The diagnosis of F. nucleatum is sometimes difficult because of the difficulty in isolating the organism. In our case, F. nucleatum was only isolated from the sample when utilizing anaerobic conditions. We recommend that it is necessary to check for anaerobic cultures in patients with septic arthritis, because many physicians may not routinely submit anaerobic cultures of the synovial fluid. The treatment of hip septic arthritis in adults typically involves antibiotics and the removal of purulent tissue from the affected joint, either by arthrocentesis or surgical drainage . Regarding antimicrobial therapy, β-lactam agents, clindamycin, and metronidazole are commonly used for treating Fusobacterium-related infections. However, there is evidence of emerging resistance to penicillins, carbapenems, and clindamycin in some Fusobacterium isolates [13, 14]. In our case, the isolate was resistant to penicillin. In previous reports regarding the treatment of septic arthritis due to F. nucleatum, four of the five cases were also treated with surgical debridement and antibiotic therapy (Table 1). Management of septic arthritis by arthroplasty using the present protocol involves two stage total joint replacement in the case of evolutive arthritis and one-stage total joint replacement in case of quiescent arthritis . Since our case involved evolutive septic arthritis, we planned two-stage revision surgery. There are some reports about two-stage revision surgery for deep infection following septic hip arthritis where the first stage involves debridement and lavage of the joint, followed by resection of the femoral head and replacement of cement spacer antibiotics. We initially attempted to preserve the femoral head because the patient’s groin pain was not severe; however, eventually, we performed a femoral head resection and two-stage THA. This explains why surgical drainage was performed 3 times. There are several reports of THA after septic arthritis. Bauer et al.  reported that 26 of the 30 cases (87%) of evolutive septic arthritis were successfully followed up for a mean period of 5 years. Chen et al.  found a re-infection rate of 14% and a complication rate of 36% in 28 cases, at an average follow-up period of 77 months. In this case, there was no implant loosening or infection relapse after 3 years of follow-up, although further follow-up is warranted.

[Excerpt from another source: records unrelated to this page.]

# Pyruvate metabolism - Stackebrandtia nassauensis
KEGG pathway sna00620
Organism: Stackebrandtia nassauensis (Prokaryotes > Bacteria > Actinomycetota > Stackebrandtia)
Class: Metabolism > Carbohydrate metabolism

Pyruvate oxidation, pyruvate => acetyl-CoA (module M00307, complete in this genome)
(1) Pyruvate + Thiamin diphosphate => 2-(alpha-Hydroxyethyl)thiamine diphosphate. Pyruvate + Thiamin diphosphate <=> 2-(alpha-Hydroxyethyl)thiamine diphosphate + CO2 (R00014, EC 1.2.4.1). Catalysed by pyruvate dehydrogenase E1 component subunit alpha: Snas_3466; pyruvate dehydrogenase E1 component subunit beta: Snas_3467; pyruvate dehydrogenase E1 component: Snas_4794.
(2) 2-(alpha-Hydroxyethyl)thiamine diphosphate + Enzyme N6-(lipoyl)lysine <=> [Dihydrolipoyllysine-residue acetyltransferase] S-acetyldihydrolipoyllysine + Thiamin diphosphate (R03270, EC 1.2.4.1). Catalysed by pyruvate dehydrogenase E1 component subunit alpha: Snas_3466; pyruvate dehydrogenase E1 component subunit beta: Snas_3467; pyruvate dehydrogenase E1 component: Snas_4794.
(3) [Dihydrolipoyllysine-residue acetyltransferase] S-acetyldihydrolipoyllysine <=> Acetyl-CoA + Enzyme N6-(dihydrolipoyl)lysine. Acetyl-CoA + Enzyme N6-(dihydrolipoyl)lysine <=> CoA + [Dihydrolipoyllysine-residue acetyltransferase] S-acetyldihydrolipoyllysine (R02569, EC 2.3.1.12). Catalysed by pyruvate dehydrogenase E2 component (dihydrolipoyllysine-residue acetyltransferase): Snas_3468, Snas_4200.
* Alternative to steps 1-3: Pyruvate => Acetyl-CoA. Pyruvate + CoA + NAD+ <=> Acetyl-CoA + CO2 + NADH + H+ (R00209, EC 1.2.1.104). Catalysed by pyruvate dehydrogenase E1 component subunit alpha: Snas_3466; pyruvate dehydrogenase E1 component subunit beta: Snas_3467; pyruvate dehydrogenase E1 component: Snas_4794; dihydrolipoyl dehydrogenase: Snas_4199; pyruvate dehydrogenase E2 component (dihydrolipoyllysine-residue acetyltransferase): Snas_3468, Snas_4200. Alternatively: 2 Reduced ferredoxin + Acetyl-CoA + CO2 + 2 H+ <=> 2 Oxidized ferredoxin + Pyruvate + CoA (R01196, EC 1.2.7.11). Catalysed by 2-oxoglutarate/2-oxoacid ferredoxin oxidoreductase subunit alpha: Snas_0552; 2-oxoglutarate/2-oxoacid ferredoxin oxidoreductase subunit beta: Snas_0553.
(4) Enzyme N6-(dihydrolipoyl)lysine <=> Enzyme N6-(lipoyl)lysine. Enzyme N6-(dihydrolipoyl)lysine + NAD+ <=> Enzyme N6-(lipoyl)lysine + NADH + H+ (R07618, EC 1.8.1.4). Catalysed by dihydrolipoyl dehydrogenase: Snas_4199.

CAM (Crassulacean acid metabolism), dark (module M00168, complete in this genome)
(1) Phosphoenolpyruvate + CO2 => Oxaloacetate. Orthophosphate + Oxaloacetate <=> H2O + Phosphoenolpyruvate + CO2 (R00345, EC 4.1.1.31). Catalysed by phosphoenolpyruvate carboxylase: Snas_5805.
(2) Oxaloacetate <=> (S)-Malate. (S)-Malate + NAD+ <=> Oxaloacetate + NADH + H+ (R00342, EC 1.1.1.37). Catalysed by malate dehydrogenase: Snas_0615.

Further reactions
* Pyruvate <=> Phosphoenolpyruvate. ATP + Pyruvate + Orthophosphate <=> AMP + Phosphoenolpyruvate + Diphosphate (R00206, EC 2.7.9.1). Catalysed by pyruvate, orthophosphate dikinase: Snas_1796.
* Acetyl phosphate <=> Acetate. ATP + Acetate <=> ADP + Acetyl phosphate (R00315, EC 2.7.2.1). Catalysed by acetate kinase: Snas_3236.
* Phosphoenolpyruvate => Pyruvate. ATP + Pyruvate <=> ADP + Phosphoenolpyruvate (R00200, EC 2.7.1.40). Catalysed by pyruvate kinase: Snas_3804.
* Acetyl phosphate => Acetate. Acetyl phosphate + H2O <=> Acetate + Orthophosphate (R00317, EC 3.6.1.7). Catalysed by acylphosphatase: Snas_1505.
* Acetate <=> Acetyl-CoA. ATP + Acetate + CoA <=> ADP + Acetyl-CoA + Orthophosphate (R00229, EC 6.2.1.13). Catalysed by acetate---CoA ligase (ADP-forming): Snas_6163.
* Acetate <=> Acetyl adenylate. ATP + Acetate <=> Diphosphate + Acetyl adenylate (R00316, EC 6.2.1.1). Catalysed by acetyl-CoA synthetase: Snas_2842, Snas_3465, Snas_0873.
* Acetyl adenylate <=> Acetyl-CoA. Acetyl adenylate + CoA <=> AMP + Acetyl-CoA (R00236, EC 6.2.1.1). Catalysed by acetyl-CoA synthetase: Snas_2842, Snas_3465, Snas_0873.
* Acetyl-CoA => Acetoacetyl-CoA. 2 Acetyl-CoA <=> CoA + Acetoacetyl-CoA (R00238, EC 2.3.1.9). Catalysed by acetyl-CoA C-acetyltransferase: Snas_3019, Snas_3891, Snas_5999, Snas_0957.
* Acetyl-CoA => (S)-Malate. (S)-Malate + CoA <=> Acetyl-CoA + H2O + Glyoxylate (R00472, EC 2.3.3.9). Catalysed by malate synthase: Snas_5340, Snas_5004.
* (S)-Malate <=> Pyruvate. (S)-Malate + NAD+ <=> Pyruvate + CO2 + NADH + H+ (R00214, EC 1.1.1.38). Catalysed by malate dehydrogenase (oxaloacetate-decarboxylating): Snas_5158, Snas_4565.
* Pyruvate => Acetate. Pyruvate + Ubiquinone + H2O <=> Acetate + Ubiquinol + CO2 (R03145, EC 1.2.5.1). Catalysed by pyruvate dehydrogenase (quinone): Snas_2791, Snas_2796.
* Acetyl-CoA => Malonyl-CoA. ATP + Acetyl-CoA + HCO3- <=> ADP + Orthophosphate + Malonyl-CoA (R00742, EC 6.4.1.2). Catalysed by acetyl-CoA carboxylase, biotin carboxylase subunit: Snas_0123; acetyl-CoA carboxylase biotin carboxyl carrier protein: Snas_5183; acetyl-CoA/propionyl-CoA/long-chain acyl-CoA carboxylase, biotin carboxylase, biotin carboxyl carrier protein: Snas_0782; acetyl-CoA/propionyl-CoA carboxylase carboxyl transferase subunit: Snas_4812.
* Acetyl-CoA => alpha-Isopropylmalate. alpha-Isopropylmalate + CoA <=> Acetyl-CoA + 3-Methyl-2-oxobutanoic acid + H2O (R01213, EC 2.3.3.13). Catalysed by 2-isopropylmalate synthase: Snas_0490, Snas_1967.
* Phosphoenolpyruvate => Pyruvate. Nucleoside triphosphate + Pyruvate <=> NDP + Phosphoenolpyruvate (R02320, EC 2.7.1.40). Catalysed by pyruvate kinase: Snas_3804.
* Oxaloacetate <=> Phosphoenolpyruvate. GTP + Oxaloacetate <=> GDP + Phosphoenolpyruvate + CO2 (R00431, EC 4.1.1.32). Catalysed by phosphoenolpyruvate carboxykinase (GTP): Snas_0731.
* Oxaloacetate <=> Phosphoenolpyruvate. ITP + Oxaloacetate <=> IDP + Phosphoenolpyruvate + CO2 (R00726, EC 4.1.1.32). Catalysed by phosphoenolpyruvate carboxykinase (GTP): Snas_0731.
* (S)-Malate <=> Fumarate. (S)-Malate <=> Fumarate + H2O (R01082, EC 4.2.1.2). Catalysed by fumarate hydratase, class I: Snas_6383; fumarate hydratase, class II: Snas_0839.
* (S)-Lactate => Pyruvate. (S)-Lactate + 2 Ferricytochrome c <=> Pyruvate + 2 Ferrocytochrome c + 2 H+ (R00196, EC 1.1.2.3). Catalysed by L-lactate dehydrogenase (cytochrome): Snas_3706.
* (S)-Lactate => Acetate. (S)-Lactate + Oxygen <=> Acetate + CO2 + H2O (R00319, EC 1.13.12.4). Catalysed by lactate 2-monooxygenase: Snas_2374.
* Acetaldehyde <=> Acetate. Acetaldehyde + NAD+ + H2O <=> Acetate + NADH + H+ (R00710, EC 1.2.1.3). Catalysed by aldehyde dehydrogenase (NAD+): Snas_0742.
* Acetaldehyde <=> Acetate. Acetaldehyde + NADP+ + H2O <=> Acetate + NADPH + H+ (R00711, EC 1.2.1.-). Catalysed by aldehyde dehydrogenase: Snas_1782.
* (R)-S-Lactoylglutathione => (R)-Lactate. (R)-S-Lactoylglutathione + H2O <=> Glutathione + (R)-Lactate (R01736, EC 3.1.2.6). Catalysed by hydroxyacylglutathione hydrolase: Snas_3818, Snas_3638.
* (R)-S-Lactoylglutathione <=> Methylglyoxal. (R)-S-Lactoylglutathione <=> Glutathione + Methylglyoxal (R02530, EC 4.4.1.5). Catalysed by lactoylglutathione lyase: Snas_4569.

Modules complete in this genome
* CAM (Crassulacean acid metabolism), dark (M00168)
* Pyruvate oxidation, pyruvate => acetyl-CoA (M00307)
Organism: Cognatishimia activa ECT2AJA-044, genome GCF_017798205.1 (Alphaproteobacteria); 6 of 7 orthologous groups of one pathway present.

- NqrA, Na+-transporting NADH:ubiquinone oxidoreductase, subunit NqrA (COG1726; EC 7.2.1.1): HZ995_RS07905 (WP_209355139.1, 446 aa)
- NqrC, Na+-transporting NADH:ubiquinone oxidoreductase, subunit NqrC (COG2869; EC 7.2.1.1): HZ995_RS07915 (WP_209355140.1, 267 aa)
- NqrD, Na+-transporting NADH:ubiquinone oxidoreductase, subunit NqrD (COG1347; EC 7.2.1.1): HZ995_RS07920 (WP_209355141.1, 217 aa)
- NqrE, Na+-transporting NADH:ubiquinone oxidoreductase, subunit NqrE (COG2209; EC 7.2.1.1): HZ995_RS07925 (WP_209355142.1, 202 aa)
- NqrF, Na+-transporting NADH:ubiquinone oxidoreductase, subunit NqrF (COG2871; EC 7.2.1.1): HZ995_RS07930 (WP_209355143.1, 407 aa)
- NqrM, Na+-NQR maturation protein NqrM (COG2991): HZ995_RS07895 (WP_209355138.1, 81 aa)
Not found in this genome: NqrB (COG1805)

Pathway or system: Na+-translocating NADH dehydrogenase.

We treated a rare case of hip septic arthritis due to F. nucleatum with two-stage revision surgery in addition to a prolonged course of antimicrobial therapy based on susceptibility testing. The exact duration of therapy depends on sufficient debridement, the severity of illness, clinical response, and normalization of inflammatory markers. Clinicians should be aware that F. nucleatum could be the etiologic agent of hip septic arthritis in an immunocompetent patient.
F. nucleatum can be the cause of septic arthritis, even in an immunocompetent patient, requiring surgical debridement, and appropriate antibiotic therapy. As with other hip septic arthritis in adult, two-stage revision surgery is effective.